Джексон, потрясенный, смотрел на нее. Боже! Эта женщина действительно лжива? Кому лучше, как не ему, адъютанту полковника, знать – приходили ему письма или нет. Ему писали из дома, но только не жена!
Срывающимся от волнения голосом Джексон произнес:
– Мне нет надобности лгать вам, миссис Шэффер. Я знаю, что...
– Сержант, – вдруг вмешался в разговор мистер Шэффер. Голос его дрожал. – Я не позволю оскорблять свою невестку в моем доме!
– Но, сэр...
– Она говорит правду, сержант. Я могу засвидетельствовать, что очень часто видел ее письма Эмилю, лежащие на столике для корреспонденции, откуда у нас все забирает почтальон.

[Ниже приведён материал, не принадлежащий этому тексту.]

Organism: Triticum timopheevii subsp. timopheevii

Inferred computationally, by protein orthology, from the curated rice pathway; names of forms and residue numbers follow that pathway's proteins.

Steps in order:

1. Glucosamine--fructose-6-phosphate aminotransferase (isomerizing)
Inputs: Fru(6)P + L-Gln
Outputs: L-Glu + GlcN6P
Takes place in: cytosol
Enzyme or catalyst: Homologues of glucosamine--fructose-6-phosphate aminotransferase 1 (LOC_OS12G03720.1), L-glutamine:D-fructose-6-phosphate transaminase (isomerizing) activity (EC 2.6.1.16)
Where:
  Fru(6)P = beta-D-fructofuranose 6-phosphate(2-)
  L-Gln = L-glutamine zwitterion
  L-Glu = L-glutamate(1-)
  GlcN6P = alpha-D-glucosamine 6-phosphate(1-)
  Homologues of glucosamine--fructose-6-phosphate aminotransferase 1 (LOC_OS12G03720.1) = any of Tritim_EIv0.3_0948900, Tritim_EIv0.3_1070210, Tritim_EIv0.3_0710960, Tritim_EIv0.3_0849000
Next: step 2

2. Glucosamine-phosphate N-acetyltransferase
Inputs: Ac-CoA + GlcN6P
Outputs: CoA-SH + AcGlcN6P
Takes place in: cytosol
Enzyme or catalyst: glucosamine 6-phosphate N-acetyltransferase, glucosamine 6-phosphate N-acetyltransferase activity (EC 2.3.1.4)
Where:
  Ac-CoA = acetyl-CoA(4-)
  CoA-SH = coenzyme A(4-)
  AcGlcN6P = N-acetyl-D-glucosamine 6-phosphate(2-)
  glucosamine 6-phosphate N-acetyltransferase = any of Homologues of glucosamine 6-phosphate N-acetyltransferase (LOC_Os09g31310.1), Homologues of glucosamine 6-phosphate N-acetyltransferase (LOC_Os02g48650.1)
  Homologues of glucosamine 6-phosphate N-acetyltransferase (LOC_Os09g31310.1) = any of Tritim_EIv0.3_0973700, Tritim_EIv0.3_1096730
  Homologues of glucosamine 6-phosphate N-acetyltransferase (LOC_Os02g48650.1) = any of Tritim_EIv0.3_1333840, Tritim_EIv0.3_1225410
Next: step 3

3. Phosphoacetylglucosamine mutase
Inputs: AcGlcN6P
Outputs: AcGlcN1P
Takes place in: cytosol
Enzyme or catalyst: Homologues of phosphoacetylglucosamine mutase (LOC_OS07G09720.1), phosphoacetylglucosamine mutase activity (EC 5.4.2.3)
Where:
  AcGlcN1P = N-acetyl-alpha-D-glucosamine 1-phosphate(2-)
  Homologues of phosphoacetylglucosamine mutase (LOC_OS07G09720.1) = any of Tritim_EIv0.3_1549360, Tritim_EIv0.3_1410930

Members (10): Tritim_EIv0.3_0710960, Tritim_EIv0.3_0849000, Tritim_EIv0.3_0948900, Tritim_EIv0.3_0973700, Tritim_EIv0.3_1070210, Tritim_EIv0.3_1096730, Tritim_EIv0.3_1225410, Tritim_EIv0.3_1333840, Tritim_EIv0.3_1410930, Tritim_EIv0.3_1549360

Pathway: UDP-N-acetylgalactosamine biosynthesis
Plant Reactome R-TTI-1119386; GO: UDP-N-acetylgalactosamine biosynthetic process (GO:0019277)

Part of: Secondary metabolism
C1QTNF5
Organism: Ovis aries

Receptors in cell-cell communication lists:
1. ADIPOR1: listed by ConnectomeDB2025; inferred from the human pair; PMID 21836066
2. MFRP: listed by ConnectomeDB2025; inferred from the human pair; PMID 21810984
Gcm1
Organism: Rattus norvegicus (translated from human by orthology)
Identifier: Q9Z288
Protein name: Chorion-specific transcription factor GCMa

Regulation collected from pathway and interaction resources:
- Fbxw2 inhibits Gcm1 [BioGRID, HINT, InnateDB, IntAct, SIGNOR; PMID 15640526, 23651062]
- Gsk3b inhibits Gcm1 [PhosphoSite, REACH, RLIMS-P, SIGNOR, Sparser, iPTMnet; PMID 19416964, 20855292]
- Prkaca acts on Gcm1 [PhosphoSite; PMID 20855292, 26503785]
- Camk1 (Calcium/calmodulin-dependent protein kinase type 1) activates Gcm1 [PhosphoSite, SIGNOR, iPTMnet; PMID 21791615]
- Crebbp acts on Gcm1 [HPRD, iPTMnet; PMID 16166624]
- Dusp23 activates Gcm1 [SIGNOR; PMID 20855292]
- Senp1 activates Gcm1 [SIGNOR; PMID 21791615]
- A0A0G2JSI8 regulates transcription of Gcm1 [HTRIdb; PMID 20610535]
- Creb1 (Cyclic AMP-responsive element-binding protein 1) induces transcription of Gcm1 [ExTRI, NTNU.Curated; PMID 18495750]
- Hdac3 induces transcription of Gcm1 [TRRUST; PMID 16528103]
- Hdac5 represses transcription of Gcm1 [GOA; PMID 23867755]
- Jund (Transcription factor JunD) induces transcription of Gcm1 [ExTRI, NTNU.Curated; PMID 22174410]
- Kcnip2 (A-type potassium channel modulatory protein KCNIP2) represses transcription of Gcm1 [ExTRI, TRRUST, DoRothEA confidence D; PMID 23300953]
- Nfe2 induces transcription of Gcm1 [ExTRI, NTNU.Curated; PMID 22174410]
- Pou2f1 induces transcription of Gcm1 [RegNetwork, TRED, TRRUST, DoRothEA confidence A; PMID 11071865]
- Phosphorylation at Ser47 by Camk1 [PhosphoSite, SIGNOR; PMID 21791615]
- Phosphorylation at Ser178 by Camk1 [PhosphoSite]
- Phosphorylation at Ser269 by Camk1 [PhosphoSite]; Prkaca [PhosphoSite]
- Phosphorylation at Ser275 by Prkaca [PhosphoSite]
- Dephosphorylation at Ser322 by Dusp23 [SIGNOR; PMID 20855292]
- Phosphorylation at Ser322 by Gsk3b [PhosphoSite, REACH, RLIMS-P, SIGNOR, Sparser; PMID 19416964, 20855292]
- Binding partners, no direction known: F7F9I0 [KEGG]; Pth [KEGG]
A KEGG organism pathway
Organism: Staphylococcus carnosus subsp. carnosus (Prokaryotes > Bacteria > Bacilli > Staphylococcus)

Reactions:
  5-Oxopentanoate <=> Glutarate. 5-Oxopentanoate + NAD+ + H2O <=> Glutarate + NADH + H+ (R02401, EC 1.2.1.20). Catalysed by succinate-semialdehyde dehydrogenase / glutarate-semialdehyde dehydrogenase: gabD (SCA_2374), gabD (SCA_2363).
  Glutaryl-CoA => Crotonoyl-CoA. Glutaryl-CoA + Electron-transferring flavoprotein <=> Crotonoyl-CoA + Reduced electron-transferring flavoprotein + CO2 (R02488, EC 1.3.8.6). Catalysed by glutaryl-CoA dehydrogenase: SCA_2408.
  Acetoacetyl-CoA => Acetyl-CoA. 2 Acetyl-CoA <=> CoA + Acetoacetyl-CoA (R00238, EC 2.3.1.9). Catalysed by acetyl-CoA C-acetyltransferase: thiL (SCA_1884), vraB (SCA_2088).
  [Dihydrolipoyllysine-residue succinyltransferase] S-glutaryldihydrolipoyllysine => Glutaryl-CoA. Glutaryl-CoA + Enzyme N6-(dihydrolipoyl)lysine <=> CoA + [Dihydrolipoyllysine-residue succinyltransferase] S-glutaryldihydrolipoyllysine (R02571, EC 2.3.1.61). Catalysed by 2-oxoglutarate dehydrogenase E2 component (dihydrolipoamide succinyltransferase): odhB (SCA_1057).
  Enzyme N6-(dihydrolipoyl)lysine => Enzyme N6-(lipoyl)lysine. Enzyme N6-(dihydrolipoyl)lysine + NAD+ <=> Enzyme N6-(lipoyl)lysine + NADH + H+ (R07618, EC 1.8.1.4). Catalysed by dihydrolipoyl dehydrogenase: pdhD (SCA_0722), bfmBC (SCA_1140).
  D-Lysine <=> 6-Amino-2-oxohexanoate. D-Lysine + 2-Oxo acid <=> 6-Amino-2-oxohexanoate + D-Amino acid (R02851, EC 2.6.1.21). Catalysed by D-alanine transaminase: dat (SCA_1357).
  4-Trimethylammoniobutanal => 4-Trimethylammoniobutanoate. 4-Trimethylammoniobutanal + NAD+ + H2O <=> 4-Trimethylammoniobutanoate + NADH + H+ (R03283, EC 1.2.1.3). Catalysed by aldehyde dehydrogenase (NAD+): SCA_1625, aldA (SCA_2103), aldA (SCA_2102).

The pathway described above: Lysine degradation - Staphylococcus carnosus subsp. carnosus
KEGG pathway sca00310
Class: Metabolism > Amino acid metabolism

Теперь Джексон изумленно посмотрел на отца командира – что за сумасшедший дом?!
– Но... но... сэр! – волнуясь и запинаясь, продолжил сержант. – Я точно видел и знаю, что от жены командир не получил ни одного письма. Да вы его самого спросите! Ему-то зачем лгать?
– А зачем лгать мне или мистеру Шэфферу? – опомнившись, уже спокойно сказала Патриция.
– Но, может быть, вы неправильно писали адрес? – тихо спросил Джексон.
– Да, и ведь письма ни разу не возвратились домой, а переадресовать их неправильно уже не могли... – задумчиво заметила Патриция.
– Знайте же! – вдруг раздался громкий голос Фрэнсис.
Все обернулись к ней. Она стояла смертельно бледная, дрожащая, ее глаза горели каким-то безумным блеском.
– Я возненавидела ее сразу, потому что она была так похожа на Талиссию, и заполучила моего брата тем же способом, что и моя мать моего отца! Я не хотела, чтобы Эмиль был так же несчастен всю жизнь, как отец! Я хотела, чтобы он понял, какого сорта эта женщина, и ушел от нее. Я думала, что он поначалу он будет переживать, а потом – все пройдет. Я любила Эмиля и не хотела причинять ему зла. Я не думала, что он так ее любит, что станет искать смерти...
– Фрэнсис? – суровым голосом произнес ее отец. – Ты хочешь сказать, что ты перехватывала письма, написанные Эмилю его женой?
– Да! Я уничтожала их. Я забирала их со столика перед приходом почтальона и сжигала, – истерично закричала сестра Эмиля и взглянула на Патрицию. – Ты была несчастьем для него! Только я, я одна хотела спасти его! – продолжала она кричать.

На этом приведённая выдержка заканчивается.